Meninggalkan pintu depan separuh tertutup yang bisa di buka dengan mudah baik oleh yang sudah mati atau yang masih hidup...

Berapa lama waktu yang dibutuhkan untuk ke apotek?

Mengingat pendeknya jarak dan tujuan mereka yang spesifik, mestinya tidak butuh waktu hingga 2 jam.

Mark Lee duduk bersandar di sofa yang merangkap tempat tidurnya semalam, ditemani secangkir kopi yang sudah dingin di tengah cuaca yang semakin siang semakin panas. Seharusnya, Grace, Renjun, Jaemin dan Jisung sudah pulang. Seharusnya, mereka sudah berangkat ke Jeju sejak tadi.

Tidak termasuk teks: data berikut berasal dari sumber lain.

Carbon fixation in photosynthetic organisms - Spongiibacter nanhainus
KEGG pathway snan00710
Organism: Spongiibacter nanhainus (Prokaryotes > Bacteria > other Gammaproteobacteria > Spongiibacter)
Only part of this genome's gene assignments is listed here.
Class: Metabolism > Energy metabolism

Reductive pentose phosphate cycle (Calvin cycle) (module M00165, partly present):
1) CO2 + D-Ribulose 1,5-bisphosphate => 3-Phospho-D-glycerate. Reaction R00024. No gene of this genome is placed on this step.
2) 3-Phospho-D-glycerate => 3-Phospho-D-glyceroyl phosphate. ATP + 3-Phospho-D-glycerate <=> ADP + 3-Phospho-D-glyceroyl phosphate (R01512, EC 2.7.2.3). Catalysed by phosphoglycerate kinase: I6N98_16980.
3) 3-Phospho-D-glyceroyl phosphate => D-Glyceraldehyde 3-phosphate. D-Glyceraldehyde 3-phosphate + Orthophosphate + NAD+ <=> 3-Phospho-D-glyceroyl phosphate + NADH + H+ (R01061, EC 1.2.1.12). Catalysed by glyceraldehyde 3-phosphate dehydrogenase (phosphorylating): I6N98_10010.
4) D-Glyceraldehyde 3-phosphate => Glycerone phosphate. Reaction R01015. No gene of this genome is placed on this step.
5) D-Glyceraldehyde 3-phosphate + Glycerone phosphate => D-Fructose 1,6-bisphosphate. Reaction R01068. No gene of this genome is placed on this step.
6) D-Fructose 1,6-bisphosphate => D-Fructose 6-phosphate. D-Fructose 1,6-bisphosphate + H2O <=> D-Fructose 6-phosphate + Orthophosphate (R00762, EC 3.1.3.11). Catalysed by fructose-1,6-bisphosphatase I: I6N98_01880.
7) D-Fructose 6-phosphate + D-Glyceraldehyde 3-phosphate <=> D-Erythrose 4-phosphate + D-Xylulose 5-phosphate (R01067, EC 2.2.1.1). Catalysed by transketolase: tkt (I6N98_16990).
8) D-Erythrose 4-phosphate + Glycerone phosphate => Sedoheptulose 1,7-bisphosphate. Reaction R01829. No gene of this genome is placed on this step.
9) From the product of step 7: D-Erythrose 4-phosphate + D-Fructose 6-phosphate => Sedoheptulose 7-phosphate + D-Glyceraldehyde 3-phosphate. Sedoheptulose 7-phosphate + D-Glyceraldehyde 3-phosphate <=> D-Erythrose 4-phosphate + D-Fructose 6-phosphate (R08575, EC 2.2.1.2). Catalysed by transaldolase: tal (I6N98_07045).
10) From the product of step 8: Sedoheptulose 1,7-bisphosphate => Sedoheptulose 7-phosphate. Reaction R01845. No gene of this genome is placed on this step.
11) Sedoheptulose 7-phosphate + D-Glyceraldehyde 3-phosphate <=> D-Ribose 5-phosphate + D-Xylulose 5-phosphate (R01641, EC 2.2.1.1). Catalysed by transketolase: tkt.
12) D-Ribose 5-phosphate <=> D-Ribulose 5-phosphate (R01056, EC 5.3.1.6). Catalysed by ribose 5-phosphate isomerase A: rpiA (I6N98_17245).
13) From the product of step 11: D-Xylulose 5-phosphate => D-Ribulose 5-phosphate. D-Ribulose 5-phosphate <=> D-Xylulose 5-phosphate (R01529, EC 5.1.3.1). Catalysed by ribulose-phosphate 3-epimerase: rpe (I6N98_05955).
14) D-Ribulose 5-phosphate => D-Ribulose 1,5-bisphosphate. Reaction R01523. No gene of this genome is placed on this step.

Further reactions:
  Oxaloacetate => (S)-Malate. (S)-Malate + NAD+ <=> Oxaloacetate + NADH + H+ (R00342, EC 1.1.1.37). Catalysed by malate dehydrogenase: I6N98_10390.
  Oxaloacetate => Phosphoenolpyruvate. ATP + Oxaloacetate <=> ADP + Phosphoenolpyruvate + CO2 (R00341, EC 4.1.1.49). Catalysed by phosphoenolpyruvate carboxykinase (ATP): pckA (I6N98_03330), I6N98_17775.
  (S)-Malate <=> Pyruvate + CO2. (S)-Malate + NADP+ <=> Pyruvate + CO2 + NADPH + H+ (R00216, EC 1.1.1.40). Catalysed by malate dehydrogenase (oxaloacetate-decarboxylating)(NADP+): I6N98_01320.
Organism: Mus musculus (translated from human by orthology)

Regulation collected from pathway and interaction resources:
1. Cdk2 (Cyclin-dependent kinase 2) activates [this gene product] [HPRD, HPRD-phos, PhosphoPoint, PhosphoSite, SIGNOR, iPTMnet, phosphoELM; PMID 16582606, 17287340, 18212344, 18452278, 18669648, 18691976, 18707149, 18767875, 19007248, 19413330, 19415658, 19562805, 19651622, 19664994, 20058876, 20068231, 20166139, 15572359, 17081983, 25605337]
2. Prkaca (cAMP-dependent protein kinase catalytic subunit alpha) activates [this gene product] [DIP, HINT, HPRD, HuRI, IntAct, PhosphoNetworks, PhosphoPoint, SPIKE, Wang; PMID 24700472, 24855271, 15655353, 16376338, 17353931, 21614075, 24605759, 25477193, 32707033, 33961781, 35271311, 11834733, 9405392, 32296183, 17145710]
3. Camkk2 (Calcium/calmodulin-dependent protein kinase kinase 2) activates [this gene product] [ACSN, Wang; PMID 15509864, 15980064, 16054095, 16054096, 17244528, 18692468, 19197243]
4. Gsk3b (Glycogen synthase kinase-3 beta) activates [this gene product] [HINT, Wang; PMID 29568061, 32707033]
5. Prkx (cAMP-dependent protein kinase catalytic subunit PRKX) activates [this gene product] [HINT, HPRD, PhosphoPoint, Wang; PMID 10026146, 16491121]
6. Cdk16 (Cyclin-dependent kinase 16) activates [this gene product] [PhosphoSite, SIGNOR, iPTMnet; PMID 25605337]
7. Cdk4 (Cyclin-dependent kinase 4) activates [this gene product] [HPRD, PhosphoNetworks, PhosphoPoint, Wang; PMID 16582606]
8. Egfr (Epidermal growth factor receptor) acts on [this gene product] [CancerCellMap, HPRD, NetPath, PhosphoPoint, SPIKE, Wang; PMID 9050991]
9. Itga4 activates [this gene product] [HPRD, Wang; PMID 17369818]
10. Pja2 (E3 ubiquitin-protein ligase Praja-2) inhibits [this gene product] [SIGNOR; PMID 21423175]
11. Prkg1 (cGMP-dependent protein kinase 1) activates [this gene product] [PhosphoSite, SIGNOR; PMID 29378851]
12. Signalling regulators without a cited paper, each activates [this gene product]: Camk2a, Mapk1, Mapk9, Rps6ka1 [PhosphoNetworks, Wang]; Cd2, Cd247, Fgfr1, Fn1, Itgb1, Map4k5, Pdpk1, Prkcd, Ptk2b, Ptk6, Syk, Wee1, Yes1 [Wang]
13. E2f6 (Transcription factor E2F6) induces transcription of [this gene product] [HTRI, HTRIdb, DoRothEA confidence D; PMID 12909625]
14. Foxd1 (Forkhead box protein D1) induces transcription of [this gene product] [ExTRI, NTNU.Curated; PMID 11943768]
15. Foxd2 (Forkhead box protein D2) induces transcription of [this gene product] [ExTRI, GOA, SIGNOR; PMID 12621056]
16. Foxp3 (Forkhead box protein P3) regulates transcription of [this gene product] [HTRIdb; PMID 20554955]
17. Phosphorylation at Ser83 by Cdk2 [HPRD, KEA, PhosphoSite, SIGNOR, phosphoELM; PMID 16582606, 17287340, 18212344, 18452278, 18669648, 18691976, 18707149, 18767875, 19007248, 19413330, 19415658, 19562805, 19651622, 19664994, 20058876, 20068231, 20166139, 15572359, 17081983]; Cdk16 [PhosphoSite, SIGNOR; PMID 25605337]; Ccne2 [SIGNOR; PMID 16582606]; Ccny [SIGNOR; PMID 25605337]
18. Phosphorylation at Ser101 by Prkg1 [PhosphoSite, SIGNOR; PMID 29378851]
19. Phosphorylation at Thr209 by Cdk2 [HPRD, KEA; PMID 16582606]
20. Binding partners, no direction known: Akap1 [HINT, HPRD, Lit-BM-17, SPIKE; PMID 10764601, 12634056, 9065479]; Akap10 [HINT, HPRD, Lit-BM-17, SPIKE; PMID 9326583, 16189514]; Akap19 [HPRD, HuRI, IntAct, SPIKE; PMID 16189514, 31515488, 32296183]; Akap4 [HINT, HPRD, Lit-BM-17; PMID 12606363, 9852104]; Akap7 [HINT, HPRD, HuRI; PMID 12804576]; Akap7 [HINT, HPRD, HuRI; PMID 12804576]; Arfgef2 [HINT, HPRD, Lit-BM-17; PMID 12571360, 19332778]; Gab2 [Cui2007, Wang]; Gabarapl1 [SPIKE; PMID 20562859]; Grb2 [HPRD, NetPath, SPIKE, Wang; PMID 9050991, 16189514]; Myo7a [HPRD, Lit-BM-17; PMID 10889203]; Nuak1 [HINT, SPIKE; PMID 17353931, 32707033, 17145710]; Pias2 [Cui2007, Wang]; Plekhf2 [HPRD, IntAct, SPIKE; PMID 16189514, 19060904]; [this gene product] [DIP, HINT, Lit-BM-17, NetPath; PMID 20133847, 12634056, 20215566, 9050991]; Prkar1b [HINT, HPRD, HuRI, IntAct, Lit-BM-17, Wang; PMID 12634056, 33961781, 8407966, 32296183, 26186194]; Pycard [HPRD, SPIKE; PMID 16189514]; Rfc2 [HPRD, SPIKE; PMID 15096576, 17145710]; Smad2 [HPRD, SPIKE; PMID 15231748]; Wnk1 [SPIKE; PMID 20936779]

Target: Prkar1a
Identifier: Q9DBC7
Protein name: cAMP-dependent protein kinase type I-alpha regulatory subunit
A KEGG organism pathway
Organism: Cupriavidus pinatubonensis JMP134 (Prokaryotes > Bacteria > Betaproteobacteria > Cupriavidus)

Reactions:
  UDP-glucose <=> UDP-glucuronate. UDP-glucose + H2O + 2 NAD+ <=> UDP-glucuronate + 2 NADH + 2 H+ (R00286, EC 1.1.1.22). Catalysed by UDPglucose 6-dehydrogenase: Reut_A2565.
  D-Glucose 1-phosphate => UDP-glucose. UTP + D-Glucose 1-phosphate <=> Diphosphate + UDP-glucose (R00289, EC 2.7.7.9). Catalysed by UTP--glucose-1-phosphate uridylyltransferase: Reut_A0862.
  D-Altronate => 2-Dehydro-3-deoxy-D-gluconate. D-Altronate <=> 2-Dehydro-3-deoxy-D-gluconate + H2O (R01540, EC 4.2.1.7). Catalysed by altronate dehydratase small subunit: Reut_B5297, Reut_C6356; altronate dehydratase large subunit: Reut_B5298, Reut_C6357.
  2,5-Dioxopentanoate => 2-Oxoglutarate. 2,5-Dioxopentanoate + NADP+ + H2O <=> 2-Oxoglutarate + NADPH + H+ (R00264, EC 1.2.1.26). Catalysed by 2,5-dioxopentanoate dehydrogenase: Reut_B3713, Reut_C6431.
  2,5-Dioxopentanoate => 2-Oxoglutarate. 2,5-Dioxopentanoate + NAD+ + H2O <=> 2-Oxoglutarate + NADH + H+ (R11768, EC 1.2.1.-). Catalysed by alpha-ketoglutaric semialdehyde dehydrogenase: Reut_A1478, Reut_B3763, Reut_C5935.
  D-Ribulose 5-phosphate <=> D-Xylulose 5-phosphate (R01529, EC 5.1.3.1). Catalysed by ribulose-phosphate 3-epimerase: Reut_A3021.

Compounds on the map:
Pyruvate; 2-Oxoglutarate; UDP-glucose; D-Glucose 1-phosphate; Glycerone phosphate; Glycerol; UDP-glucuronate; D-Xylose; D-Glucuronate; D-Ribulose 5-phosphate; 2-Dehydro-3-deoxy-D-gluconate; D-Arabinose; D-Xylulose 5-phosphate; L-Arabinose; Glycolaldehyde; D-Ribulose; D-Xylulose; L-Xylulose; D-Galacturonate; Xylitol; 2,5-Dioxopentanoate; Pectate; Ribitol; D-Lyxose; D-Xylonate; L-Ribulose; D-Mannonate; L-Arabitol; D-Tagaturonate; 3-Dehydro-L-gulonate; Pectin; CDP-ribitol; L-Gulonate; D-Altronate; D-Fructuronate; D-Ribitol 5-phosphate; L-Ribulose 5-phosphate; L-Lyxose; D-Arabitol; D-Xylonolactone; Digalacturonate; L-Glyceraldehyde; D-Xylono-1,4-lactone; beta-D-Glucuronoside; L-Xylulose 5-phosphate; 2-Dehydro-3-deoxy-D-xylonate; 5-Dehydro-4-deoxy-D-glucuronate; (4S)-4,6-Dihydroxy-2,5-dioxohexanoate; (4R,5S)-4,5,6-Trihydroxy-2,3-dioxohexanoate; D-Glucuronate 1-phosphate; L-Xylonate; L-Lyxonate; 4-(4-Deoxy-alpha-D-gluc-4-enuronosyl)-D-galacturonate; L-Xylulose 1-phosphate; 3-Dehydro-L-gulonate 6-phosphate; L-Galactonate; 2-Dehydro-3-deoxy-L-galactonate; D-Ribulose 1-phosphate; 4-Deoxy-L-threo-hex-4-enopyranuronate

The pathway described above: Pentose and glucuronate interconversions - Cupriavidus pinatubonensis JMP134
KEGG pathway reu00040
Class: Metabolism > Carbohydrate metabolism

Related pathways:
  Glycolysis / Gluconeogenesis; Citrate cycle (TCA cycle); Pentose phosphate pathway; Galactose metabolism; Ascorbate and aldarate metabolism; Starch and sucrose metabolism; Amino sugar and nucleotide sugar metabolism; Glycerolipid metabolism; Inositol phosphate metabolism; Riboflavin metabolism
One subsystem of EMBL GEMs Pseudoclavibacter helvolus G8, a genome-scale metabolic model of Pseudoclavibacter helvolus G8: 4 reactions and 1 gene.
The model file names no subsystems; reactions are grouped by the subsystem or pathway that their identifiers have in BiGG, VMH, KEGG or MetaCyc.

1. Nicotinamide ribonucleotide phosphohydrolase, EC 3.1.3.5
   H2O + NMN -> Phosphate + N Ribosylnicotinamide C11H15N2O5  (cytosol)
   Genes: WP_068492846.1

2. Purine nucleoside phosphorylase, EC 2.4.2.1
   Phosphate + N Ribosylnicotinamide C11H15N2O5 <-> H+ + Nicotinamide + Alpha-D-Ribose 1-phosphate  (cytosol)

3. Nucleotide phosphatase, EC 2.4.2.1
   H+ + Nicotinate + Alpha-D-Ribose 1-phosphate -> Phosphate + Nicotinate D-ribonucleoside  (cytosol)

4. Nicotinate D-ribonucleotide synthase (ATP), EC 2.7.1.173
   ATP + Nicotinate D-ribonucleoside -> ADP + H+ + Nicotinate D-ribonucleotide  (cytosol)
   Genes: WP_068492846.1

Subsystem: NAD Metabolism
36. Cytidine Transport in via Proton Symport, Reversible (CYTDt2r)
   Cytidine [extracellular] + H+ [extracellular] <-> Cytidine [cytoplasm] + H+ [cytoplasm]
   Genes: Paeniclostridium_sordellii_W3025__.RAST.CDS.470 or Paeniclostridium_sordellii_W3025__.RAST.CDS.482

37. deoxyadenosine transport in via proton symport reversible (DADNt2r)
   2-deoxyadenosine [extracellular] + H+ [extracellular] <-> 2-deoxyadenosine [cytoplasm] + H+ [cytoplasm]
   Genes: unknown gene and (Paeniclostridium_sordellii_W3025__.RAST.CDS.482 or Paeniclostridium_sordellii_W3025__.RAST.CDS.470)

38. D-Alanine Transport via Proton Symport (DALAt2r)
   D-alanine [extracellular] + H+ [extracellular] <-> D-alanine [cytoplasm] + H+ [cytoplasm]
   Genes: Paeniclostridium_sordellii_W3025__.RAST.CDS.843 or Paeniclostridium_sordellii_W3025__.RAST.CDS.1132 or (Paeniclostridium_sordellii_W3025__.RAST.CDS.843 and unknown gene)

39. deoxycytidine transport in via proton symport reversible (DCYTt2r)
   Deoxycytidine [extracellular] + H+ [extracellular] <-> Deoxycytidine [cytoplasm] + H+ [cytoplasm]
   Genes: Paeniclostridium_sordellii_W3025__.RAST.CDS.482 or Paeniclostridium_sordellii_W3025__.RAST.CDS.470

40. deoxyguanosine transport in via proton symport (DGSNt2)
   Deoxyguanosine [extracellular] + H+ [extracellular] -> Deoxyguanosine [cytoplasm] + H+ [cytoplasm]
   Genes: Paeniclostridium_sordellii_W3025__.RAST.CDS.482 or Paeniclostridium_sordellii_W3025__.RAST.CDS.470

41. deoxyinosine transport in via proton symport (DINSt2)
   Deoxyinosine [extracellular] + H+ [extracellular] -> Deoxyinosine [cytoplasm] + H+ [cytoplasm]
   Genes: Paeniclostridium_sordellii_W3025__.RAST.CDS.470 or Paeniclostridium_sordellii_W3025__.RAST.CDS.482

42. Deoxyribose transport via ABC system (DRIBabc)
   ATP [cytoplasm] + 2-deoxy-D-ribose [extracellular] + H2O [cytoplasm] -> ADP [cytoplasm] + 2-deoxy-D-ribose [cytoplasm] + H+ [cytoplasm] + phosphate [cytoplasm]
   Genes: (Paeniclostridium_sordellii_W3025__.RAST.CDS.540 or Paeniclostridium_sordellii_W3025__.RAST.CDS.825) and (Paeniclostridium_sordellii_W3025__.RAST.CDS.541 or Paeniclostridium_sordellii_W3025__.RAST.CDS.777) and (Paeniclostridium_sordellii_W3025__.RAST.CDS.542 or Paeniclostridium_sordellii_W3025__.RAST.CDS.776) and Paeniclostridium_sordellii_W3025__.RAST.CDS.543

43. d_Serine transport via proton symport (DSERt2r)
   H+ [extracellular] + D-serine [extracellular] <-> H+ [cytoplasm] + D-serine [cytoplasm]
   Genes: Paeniclostridium_sordellii_W3025__.RAST.CDS.843

44. deoxyuridine transport in via proton symport (DURIt2)
   Deoxyuridine [extracellular] + H+ [extracellular] -> Deoxyuridine [cytoplasm] + H+ [cytoplasm]
   Genes: Paeniclostridium_sordellii_W3025__.RAST.CDS.470 or Paeniclostridium_sordellii_W3025__.RAST.CDS.482

45. D-Lactate Transport via Proton Symport (D_LACt2)
   H+ [extracellular] + D-lactate [extracellular] <-> H+ [cytoplasm] + D-lactate [cytoplasm]

46. ethanesulfonate transport via ABC system (ETHSO3abc)
   ATP [cytoplasm] + ethanesulfonate [extracellular] + H2O [cytoplasm] -> ADP [cytoplasm] + ethanesulfonate [cytoplasm] + H+ [cytoplasm] + phosphate [cytoplasm]
   Genes: Paeniclostridium_sordellii_W3025__.RAST.CDS.2371 and unknown gene and Paeniclostridium_sordellii_W3025__.RAST.CDS.3309

47. ethanol reversible transport via proton symport (ETOHt2r)
   Ethanol [extracellular] + H+ [extracellular] <-> Ethanol [cytoplasm] + H+ [cytoplasm]

48. iron (II) transport via ABC system (FE2abc)
   ATP [cytoplasm] + Fe2+ [extracellular] + H2O [cytoplasm] -> ADP [cytoplasm] + Fe2+ [cytoplasm] + H+ [cytoplasm] + phosphate [cytoplasm]
   Genes: Paeniclostridium_sordellii_W3025__.RAST.CDS.2105 or Paeniclostridium_sordellii_W3025__.RAST.CDS.107 or Paeniclostridium_sordellii_W3025__.RAST.CDS.2748

49. iron (III) transport via ABC system (FE3abc), EC 3.6.3.30
   ATP [cytoplasm] + Fe3+ [extracellular] + H2O [cytoplasm] -> ADP [cytoplasm] + Fe3+ [cytoplasm] + H+ [cytoplasm] + phosphate [cytoplasm]

50. Ferrichrome transport via ABC module (FECRMabc)
   ATP [cytoplasm] + Ferrichrome [extracellular] + H2O [cytoplasm] -> ADP [cytoplasm] + Ferrichrome [cytoplasm] + H+ [cytoplasm] + phosphate [cytoplasm]
   Genes: (unknown gene and Paeniclostridium_sordellii_W3025__.RAST.CDS.1734 and unknown gene) or (Paeniclostridium_sordellii_W3025__.RAST.CDS.245 and unknown genes

51. Folate Transport via Proton Symport (FOLt)
   Folate [extracellular] + H+ [extracellular] <-> Folate [cytoplasm] + H+ [cytoplasm]

52. formate transport in via proton symport (FORt2r)
   Formate [extracellular] + H+ [extracellular] <-> Formate [cytoplasm] + H+ [cytoplasm]
   Genes: Paeniclostridium_sordellii_W3025__.RAST.CDS.2785 or Paeniclostridium_sordellii_W3025__.RAST.CDS.2786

Dan seharusnya-seharusnya lain menjadi benih yang menumbuhkan rasa panik.

Kafein yang berenang di aliran darahnya menyebabkan Mark sukar duduk tenang. Dia melompat seperti pegas, dan barangkali untuk ke-100 kalinya, mengintip ke jalan raya melalui jendela. Sampai Haechan, yang nonton TV di seberang menghujaminya dengan tatapan sebal.

"Kakimu perlu dipatahin, Mark Lee?"

Selera humor Haechan memang tak ada duanya.

"Kamu nggak khawatir? Seenggaknya ke Grace?"

"Grace bisa ngurus dirinya sendiri."

Mark berdecak. "Aku nggak ngerti apa yang dia lihat dari kamu."

Ketika Haechan terbahak, Mark terlambat paham dia telah jatuh ke jebakan emosi lain pemuda itu. "Kenapa? Cemburu?"

Giliran Mark yang tergelak. 3 tahun saling mengenal tanpa pernah melewati batas sebagai teman sekelas, aneh rasanya memikirkan Grace dalam artian yang lebih romantis dan intens. "Aku dan Grace cuma temen."

"Pertanyaannya kamu cemburu atau nggak, bukan siapa dia buat kamu."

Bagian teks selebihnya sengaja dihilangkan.